Intitulé Targeting : the challenges of modern warfare, le livre se présente comme une étude multidisciplinaire sur le ciblage. Celui-ci peut se définir comme « l’application délibérée de capacités contre des cibles pour générer des effets afin d’atteindre des objectifs spécifiques. Il s’agit de l’application de moyens de guerre (des armes) pour atteindre des cibles (personnes ou objets) en utilisant une variété de méthodes (tactiques) qui créent des effets contribuant aux buts planifiés » (p. 2). Le ciblage n’est rien moins que le « pont entre les fins et les moyens de la guerre » (p. 2). C’est pourquoi son étude est salutaire que ce soit au niveau du monde universitaire que du grand public, toujours plus exposé au spectacle de la « souffrance à distance ». En effet, les auteurs ont pour ambition de pallier aux insuffisances du débat public au sujet des opérations de guerre afin de le propulser à un niveau « mature et sophistiqué » (p. 4).

Targeting

Expliquer le ciblage, c’est d’abord s’intéresser au contexte. Ainsi, le philosophe Christopher Cocker pose trois questions en guise d’introduction : qui, quoi et comment ? Il retrace par là l’évolution d’une guerre qu’il qualifie de plus « humaine » car menée pour des raisons humanitaires et conduite avec une technologie toujours plus précise. Parallèlement, avec la mise à distance des technologies, jamais la guerre n’a été faite de façon aussi déconnectée de sa réalité. L’auteur craint une dérive techniciste détériorant la faculté de jugement humain.

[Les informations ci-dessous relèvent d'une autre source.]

Reaction sequence 10
1. 5-Phospho-alpha-D-ribose 1-diphosphate <=> 1-(5-Phospho-D-ribosyl)-ATP. 1-(5-Phospho-D-ribosyl)-ATP + Diphosphate <=> ATP + 5-Phospho-alpha-D-ribose 1-diphosphate (R01071, EC 2.4.2.17). Catalysed by ATP phosphoribosyltransferase: FVE67_03235.
2. 1-(5-Phospho-D-ribosyl)-ATP <=> Phosphoribosyl-AMP. Reaction R04035. No gene of this genome is placed on this step.
3. Phosphoribosyl-AMP <=> 5-(5-Phospho-D-ribosylaminoformimino)-1-(5-phosphoribosyl)-imidazole-4-carboxamide. Phosphoribosyl-AMP + H2O <=> 5-(5-Phospho-D-ribosylaminoformimino)-1-(5-phosphoribosyl)-imidazole-4-carboxamide (R04037, EC 3.5.4.19). Catalysed by phosphoribosyl-AMP cyclohydrolase: hisI (FVE67_03230).
4. 5-(5-Phospho-D-ribosylaminoformimino)-1-(5-phosphoribosyl)-imidazole-4-carboxamide <=> N-(5'-Phospho-D-1'-ribulosylformimino)-5-amino-1-(5''-phospho-D-ribosyl)-4-imidazolecarboxamide (R04640, EC 5.3.1.16). Catalysed by phosphoribosylformimino-5-aminoimidazole carboxamide ribotide isomerase: hisA (FVE67_03465).
5. N-(5'-Phospho-D-1'-ribulosylformimino)-5-amino-1-(5''-phospho-D-ribosyl)-4-imidazolecarboxamide <=> D-erythro-1-(Imidazol-4-yl)glycerol 3-phosphate. N-(5'-Phospho-D-1'-ribulosylformimino)-5-amino-1-(5''-phospho-D-ribosyl)-4-imidazolecarboxamide + L-Glutamine <=> D-erythro-1-(Imidazol-4-yl)glycerol 3-phosphate + 1-(5'-Phosphoribosyl)-5-amino-4-imidazolecarboxamide + L-Glutamate (R04558, EC 4.3.2.10). Catalysed by imidazole glycerol-phosphate synthase: hisF (FVE67_08195).
6. D-erythro-1-(Imidazol-4-yl)glycerol 3-phosphate <=> 3-(Imidazol-4-yl)-2-oxopropyl phosphate. D-erythro-1-(Imidazol-4-yl)glycerol 3-phosphate <=> 3-(Imidazol-4-yl)-2-oxopropyl phosphate + H2O (R03457, EC 4.2.1.19). Catalysed by imidazoleglycerol-phosphate dehydratase: hisB (FVE67_03455).
7. 3-(Imidazol-4-yl)-2-oxopropyl phosphate <=> L-Histidinol phosphate. L-Histidinol phosphate + 2-Oxoglutarate <=> 3-(Imidazol-4-yl)-2-oxopropyl phosphate + L-Glutamate (R03243, EC 2.6.1.9). Catalysed by histidinol-phosphate aminotransferase: FVE67_08840.
8. L-Histidinol phosphate <=> L-Histidinol. Reaction R03013. No gene of this genome is placed on this step.
9. L-Histidinol <=> L-Histidinal. L-Histidinol + NAD+ <=> L-Histidinal + NADH + H+ (R03012, EC 1.1.1.23). Catalysed by histidinol dehydrogenase: hisD (FVE67_06935).
10. L-Histidinal <=> L-Histidine. L-Histidinal + H2O + NAD+ <=> L-Histidine + NADH + H+ (R01163, EC 1.1.1.23). Catalysed by histidinol dehydrogenase: hisD.

Reaction sequence 11
1. D-Glyceraldehyde 3-phosphate + Pyruvate <=> 1-Deoxy-D-xylulose 5-phosphate. Pyruvate + D-Glyceraldehyde 3-phosphate <=> 1-Deoxy-D-xylulose 5-phosphate + CO2 (R05636, EC 2.2.1.7). Catalysed by 1-deoxy-D-xylulose-5-phosphate synthase: dxs (FVE67_01500).
2. 1-Deoxy-D-xylulose 5-phosphate <=> 2-C-Methyl-D-erythritol 4-phosphate. 2-C-Methyl-D-erythritol 4-phosphate + NADP+ <=> 1-Deoxy-D-xylulose 5-phosphate + NADPH + H+ (R05688, EC 1.1.1.267). Catalysed by 1-deoxy-D-xylulose-5-phosphate reductoisomerase: FVE67_00415.
3. 2-C-Methyl-D-erythritol 4-phosphate <=> 4-(Cytidine 5'-diphospho)-2-C-methyl-D-erythritol. 2-C-Methyl-D-erythritol 4-phosphate + CTP <=> 4-(Cytidine 5'-diphospho)-2-C-methyl-D-erythritol + Diphosphate (R05633, EC 2.7.7.60). Catalysed by 2-C-methyl-D-erythritol 4-phosphate cytidylyltransferase: ispD (FVE67_05740).
4. 4-(Cytidine 5'-diphospho)-2-C-methyl-D-erythritol <=> 2-Phospho-4-(cytidine 5'-diphospho)-2-C-methyl-D-erythritol. 4-(Cytidine 5'-diphospho)-2-C-methyl-D-erythritol + ATP <=> 2-Phospho-4-(cytidine 5'-diphospho)-2-C-methyl-D-erythritol + ADP (R05634, EC 2.7.1.148). Catalysed by 4-diphosphocytidyl-2-C-methyl-D-erythritol kinase: ispE (FVE67_08050).
5. 2-Phospho-4-(cytidine 5'-diphospho)-2-C-methyl-D-erythritol <=> 2-C-Methyl-D-erythritol 2,4-cyclodiphosphate. 2-Phospho-4-(cytidine 5'-diphospho)-2-C-methyl-D-erythritol <=> 2-C-Methyl-D-erythritol 2,4-cyclodiphosphate + CMP (R05637, EC 4.6.1.12). Catalysed by 2-C-methyl-D-erythritol 2,4-cyclodiphosphate synthase: ispF (FVE67_05715).
6. 2-C-Methyl-D-erythritol 2,4-cyclodiphosphate <=> 1-Hydroxy-2-methyl-2-butenyl 4-diphosphate. 2-C-Methyl-D-erythritol 2,4-cyclodiphosphate + 2 Reduced ferredoxin <=> 1-Hydroxy-2-methyl-2-butenyl 4-diphosphate + H2O + 2 Oxidized ferredoxin (R08689, EC 1.17.7.1). Catalysed by (E)-4-hydroxy-3-methylbut-2-enyl-diphosphate synthase: ispG (FVE67_05085). Alternatively: 1-Hydroxy-2-methyl-2-butenyl 4-diphosphate + H2O + Oxidized flavodoxin <=> 2-C-Methyl-D-erythritol 2,4-cyclodiphosphate + Reduced flavodoxin (R10859, EC 1.17.7.3). Catalysed by (E)-4-hydroxy-3-methylbut-2-enyl-diphosphate synthase: ispG.
7. 1-Hydroxy-2-methyl-2-butenyl 4-diphosphate <=> Isopentenyl diphosphate. Reaction R05884. No gene of this genome is placed on this step.
8. Isopentenyl diphosphate <=> Dimethylallyl diphosphate (R01123, EC 5.3.3.2). Catalysed by isopentenyl-diphosphate Delta-isomerase: FVE67_04800.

De leur côté, le spécialiste de la stratégie Frans P. B. Osinga et le juriste Mark P. Roorda retracent l’évolution du ciblage dans le cadre de la guerre aérienne des premiers bombardements italiens en Libye jusqu’à l’emploi contre-terroriste des drones armés, en évoquant pour chaque conflit majeur (2ème Guerre Mondiale, la guerre de Corée…) les concepts à l’œuvre (bombardement stratégique, opérations basées sur les effets…), les luttes interarmées (notamment entre la Marine et l’Air) et les normes en vigueur.

Pour sa part, le militaire Philipp R. Pratzner a l’ambition de décrire le processus de ciblage à l’œuvre au sein des armées américaines et de l’OTAN. Son article donne une idée de la façon dont la guerre peut être conduite actuellement en Irak et en Syrie. Ainsi, le ciblage commence par la phase politique de supervision par laquelle sont fixés les objectifs. S’ensuit la planification conditionnée par le temps disponible, le renseignement, la compétence technique et la capacité à s’adapter aux changements de l’environnement. C’est également au cours de cette phase que s’opèrent l’examen et la prévention des dommages collatéraux. Puis, ont lieu l’exécution et l’évaluation de l’opération. Aujourd’hui ce processus est influencé par six dynamiques : la tension entre l’art et la science du ciblage, les demandes pour accélérer (afin de s’adapter à un ennemi dynamique) et ralentir (pour mieux empêcher les dommages civils) le cycle de ciblage, la demande pressante de précision, la prévention des dommages collatéraux, l’attrait pour les capacités non létales et la prééminence de l’approche cognitive (il s’agit d’employer des moyens en vue d’une fin, soumettre l’ennemi à nos objectifs).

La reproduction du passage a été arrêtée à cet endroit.